**Your instructions**
Could you give every record again, exactly as it reads?

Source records
......

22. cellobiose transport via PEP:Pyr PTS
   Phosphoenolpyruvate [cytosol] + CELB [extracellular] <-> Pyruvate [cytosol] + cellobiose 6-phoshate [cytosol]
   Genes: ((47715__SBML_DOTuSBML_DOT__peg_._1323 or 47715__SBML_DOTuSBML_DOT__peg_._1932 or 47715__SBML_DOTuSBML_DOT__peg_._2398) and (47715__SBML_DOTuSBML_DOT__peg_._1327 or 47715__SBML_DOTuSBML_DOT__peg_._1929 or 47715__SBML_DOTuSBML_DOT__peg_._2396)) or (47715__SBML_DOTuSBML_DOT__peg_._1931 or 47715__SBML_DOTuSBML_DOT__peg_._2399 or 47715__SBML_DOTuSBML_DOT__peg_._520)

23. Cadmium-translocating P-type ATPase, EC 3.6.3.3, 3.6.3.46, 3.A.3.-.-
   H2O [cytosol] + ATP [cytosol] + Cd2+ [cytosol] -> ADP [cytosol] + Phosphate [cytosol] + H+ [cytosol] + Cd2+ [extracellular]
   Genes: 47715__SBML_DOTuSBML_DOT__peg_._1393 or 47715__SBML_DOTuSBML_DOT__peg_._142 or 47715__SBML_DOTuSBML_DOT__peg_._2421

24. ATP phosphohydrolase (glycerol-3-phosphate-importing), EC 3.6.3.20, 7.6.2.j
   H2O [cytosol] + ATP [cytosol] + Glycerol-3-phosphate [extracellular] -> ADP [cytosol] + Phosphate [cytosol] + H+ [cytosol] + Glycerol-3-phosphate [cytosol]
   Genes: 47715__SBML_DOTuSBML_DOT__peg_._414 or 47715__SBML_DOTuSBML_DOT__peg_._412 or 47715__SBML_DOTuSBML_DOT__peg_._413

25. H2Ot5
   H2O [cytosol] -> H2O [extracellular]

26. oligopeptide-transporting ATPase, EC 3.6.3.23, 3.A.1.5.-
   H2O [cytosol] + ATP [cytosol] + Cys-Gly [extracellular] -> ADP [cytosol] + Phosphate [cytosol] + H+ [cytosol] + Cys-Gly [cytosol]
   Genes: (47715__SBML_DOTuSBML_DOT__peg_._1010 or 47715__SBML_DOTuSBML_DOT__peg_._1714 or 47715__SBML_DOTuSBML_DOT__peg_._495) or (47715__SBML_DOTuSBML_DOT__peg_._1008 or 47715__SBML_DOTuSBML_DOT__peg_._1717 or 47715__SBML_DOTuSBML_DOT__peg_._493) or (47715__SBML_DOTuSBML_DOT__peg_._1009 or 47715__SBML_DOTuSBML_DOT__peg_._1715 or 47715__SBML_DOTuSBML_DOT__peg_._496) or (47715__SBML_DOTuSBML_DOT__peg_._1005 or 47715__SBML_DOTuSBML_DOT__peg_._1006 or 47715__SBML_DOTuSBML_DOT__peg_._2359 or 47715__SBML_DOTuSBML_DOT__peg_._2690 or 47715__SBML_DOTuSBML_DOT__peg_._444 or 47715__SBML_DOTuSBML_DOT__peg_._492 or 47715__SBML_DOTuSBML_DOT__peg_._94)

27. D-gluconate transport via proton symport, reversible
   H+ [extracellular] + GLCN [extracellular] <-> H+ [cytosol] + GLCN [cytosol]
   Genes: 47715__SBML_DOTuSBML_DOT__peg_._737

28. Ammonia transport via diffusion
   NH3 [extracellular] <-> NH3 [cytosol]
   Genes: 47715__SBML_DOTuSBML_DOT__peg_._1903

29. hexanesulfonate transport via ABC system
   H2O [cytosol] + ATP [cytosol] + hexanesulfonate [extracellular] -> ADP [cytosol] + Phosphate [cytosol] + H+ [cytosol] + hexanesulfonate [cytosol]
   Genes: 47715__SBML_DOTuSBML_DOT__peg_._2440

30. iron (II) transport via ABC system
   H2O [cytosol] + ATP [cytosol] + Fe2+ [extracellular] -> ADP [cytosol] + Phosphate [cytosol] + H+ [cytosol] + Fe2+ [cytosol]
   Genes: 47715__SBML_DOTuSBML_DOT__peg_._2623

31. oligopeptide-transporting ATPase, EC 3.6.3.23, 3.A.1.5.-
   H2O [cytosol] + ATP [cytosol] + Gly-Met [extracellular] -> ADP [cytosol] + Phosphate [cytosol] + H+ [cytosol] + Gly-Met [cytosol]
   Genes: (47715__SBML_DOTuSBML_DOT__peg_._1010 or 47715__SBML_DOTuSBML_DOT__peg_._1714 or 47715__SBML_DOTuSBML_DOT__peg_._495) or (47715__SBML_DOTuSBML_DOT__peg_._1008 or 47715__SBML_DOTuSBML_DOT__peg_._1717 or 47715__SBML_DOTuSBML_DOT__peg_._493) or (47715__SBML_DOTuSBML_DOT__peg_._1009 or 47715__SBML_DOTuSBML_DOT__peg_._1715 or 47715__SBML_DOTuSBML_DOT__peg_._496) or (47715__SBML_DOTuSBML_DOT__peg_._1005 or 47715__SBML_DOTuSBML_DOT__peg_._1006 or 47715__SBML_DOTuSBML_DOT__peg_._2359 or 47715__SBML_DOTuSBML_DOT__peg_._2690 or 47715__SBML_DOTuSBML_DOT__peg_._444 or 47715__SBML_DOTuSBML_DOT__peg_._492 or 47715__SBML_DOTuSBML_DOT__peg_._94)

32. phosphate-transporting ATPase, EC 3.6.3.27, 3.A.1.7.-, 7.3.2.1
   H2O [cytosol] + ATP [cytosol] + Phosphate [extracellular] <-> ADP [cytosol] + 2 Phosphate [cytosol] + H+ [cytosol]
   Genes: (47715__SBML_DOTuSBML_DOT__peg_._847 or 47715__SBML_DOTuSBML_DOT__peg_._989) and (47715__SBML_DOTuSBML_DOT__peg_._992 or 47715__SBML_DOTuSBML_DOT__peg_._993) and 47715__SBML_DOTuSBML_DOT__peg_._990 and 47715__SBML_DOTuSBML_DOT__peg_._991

......

**Solution for this task**
22. cellobiose transport via PEP:Pyr PTS
   Phosphoenolpyruvate [cytosol] + CELB [extracellular] <-> Pyruvate [cytosol] + cellobiose 6-phoshate [cytosol]
   Genes: ((47715__SBML_DOTuSBML_DOT__peg_._1323 or 47715__SBML_DOTuSBML_DOT__peg_._1932 or 47715__SBML_DOTuSBML_DOT__peg_._2398) and (47715__SBML_DOTuSBML_DOT__peg_._1327 or 47715__SBML_DOTuSBML_DOT__peg_._1929 or 47715__SBML_DOTuSBML_DOT__peg_._2396)) or (47715__SBML_DOTuSBML_DOT__peg_._1931 or 47715__SBML_DOTuSBML_DOT__peg_._2399 or 47715__SBML_DOTuSBML_DOT__peg_._520)

23. Cadmium-translocating P-type ATPase, EC 3.6.3.3, 3.6.3.46, 3.A.3.-.-
   H2O [cytosol] + ATP [cytosol] + Cd2+ [cytosol] -> ADP [cytosol] + Phosphate [cytosol] + H+ [cytosol] + Cd2+ [extracellular]
   Genes: 47715__SBML_DOTuSBML_DOT__peg_._1393 or 47715__SBML_DOTuSBML_DOT__peg_._142 or 47715__SBML_DOTuSBML_DOT__peg_._2421

24. ATP phosphohydrolase (glycerol-3-phosphate-importing), EC 3.6.3.20, 7.6.2.j
   H2O [cytosol] + ATP [cytosol] + Glycerol-3-phosphate [extracellular] -> ADP [cytosol] + Phosphate [cytosol] + H+ [cytosol] + Glycerol-3-phosphate [cytosol]
   Genes: 47715__SBML_DOTuSBML_DOT__peg_._414 or 47715__SBML_DOTuSBML_DOT__peg_._412 or 47715__SBML_DOTuSBML_DOT__peg_._413

25. H2Ot5
   H2O [cytosol] -> H2O [extracellular]

26. oligopeptide-transporting ATPase, EC 3.6.3.23, 3.A.1.5.-
   H2O [cytosol] + ATP [cytosol] + Cys-Gly [extracellular] -> ADP [cytosol] + Phosphate [cytosol] + H+ [cytosol] + Cys-Gly [cytosol]
   Genes: (47715__SBML_DOTuSBML_DOT__peg_._1010 or 47715__SBML_DOTuSBML_DOT__peg_._1714 or 47715__SBML_DOTuSBML_DOT__peg_._495) or (47715__SBML_DOTuSBML_DOT__peg_._1008 or 47715__SBML_DOTuSBML_DOT__peg_._1717 or 47715__SBML_DOTuSBML_DOT__peg_._493) or (47715__SBML_DOTuSBML_DOT__peg_._1009 or 47715__SBML_DOTuSBML_DOT__peg_._1715 or 47715__SBML_DOTuSBML_DOT__peg_._496) or (47715__SBML_DOTuSBML_DOT__peg_._1005 or 47715__SBML_DOTuSBML_DOT__peg_._1006 or 47715__SBML_DOTuSBML_DOT__peg_._2359 or 47715__SBML_DOTuSBML_DOT__peg_._2690 or 47715__SBML_DOTuSBML_DOT__peg_._444 or 47715__SBML_DOTuSBML_DOT__peg_._492 or 47715__SBML_DOTuSBML_DOT__peg_._94)

27. D-gluconate transport via proton symport, reversible
   H+ [extracellular] + GLCN [extracellular] <-> H+ [cytosol] + GLCN [cytosol]
   Genes: 47715__SBML_DOTuSBML_DOT__peg_._737

28. Ammonia transport via diffusion
   NH3 [extracellular] <-> NH3 [cytosol]
   Genes: 47715__SBML_DOTuSBML_DOT__peg_._1903

29. hexanesulfonate transport via ABC system
   H2O [cytosol] + ATP [cytosol] + hexanesulfonate [extracellular] -> ADP [cytosol] + Phosphate [cytosol] + H+ [cytosol] + hexanesulfonate [cytosol]
   Genes: 47715__SBML_DOTuSBML_DOT__peg_._2440

30. iron (II) transport via ABC system
   H2O [cytosol] + ATP [cytosol] + Fe2+ [extracellular] -> ADP [cytosol] + Phosphate [cytosol] + H+ [cytosol] + Fe2+ [cytosol]
   Genes: 47715__SBML_DOTuSBML_DOT__peg_._2623

31. oligopeptide-transporting ATPase, EC 3.6.3.23, 3.A.1.5.-
   H2O [cytosol] + ATP [cytosol] + Gly-Met [extracellular] -> ADP [cytosol] + Phosphate [cytosol] + H+ [cytosol] + Gly-Met [cytosol]
   Genes: (47715__SBML_DOTuSBML_DOT__peg_._1010 or 47715__SBML_DOTuSBML_DOT__peg_._1714 or 47715__SBML_DOTuSBML_DOT__peg_._495) or (47715__SBML_DOTuSBML_DOT__peg_._1008 or 47715__SBML_DOTuSBML_DOT__peg_._1717 or 47715__SBML_DOTuSBML_DOT__peg_._493) or (47715__SBML_DOTuSBML_DOT__peg_._1009 or 47715__SBML_DOTuSBML_DOT__peg_._1715 or 47715__SBML_DOTuSBML_DOT__peg_._496) or (47715__SBML_DOTuSBML_DOT__peg_._1005 or 47715__SBML_DOTuSBML_DOT__peg_._1006 or 47715__SBML_DOTuSBML_DOT__peg_._2359 or 47715__SBML_DOTuSBML_DOT__peg_._2690 or 47715__SBML_DOTuSBML_DOT__peg_._444 or 47715__SBML_DOTuSBML_DOT__peg_._492 or 47715__SBML_DOTuSBML_DOT__peg_._94)

32. phosphate-transporting ATPase, EC 3.6.3.27, 3.A.1.7.-, 7.3.2.1
   H2O [cytosol] + ATP [cytosol] + Phosphate [extracellular] <-> ADP [cytosol] + 2 Phosphate [cytosol] + H+ [cytosol]
   Genes: (47715__SBML_DOTuSBML_DOT__peg_._847 or 47715__SBML_DOTuSBML_DOT__peg_._989) and (47715__SBML_DOTuSBML_DOT__peg_._992 or 47715__SBML_DOTuSBML_DOT__peg_._993) and 47715__SBML_DOTuSBML_DOT__peg_._990 and 47715__SBML_DOTuSBML_DOT__peg_._991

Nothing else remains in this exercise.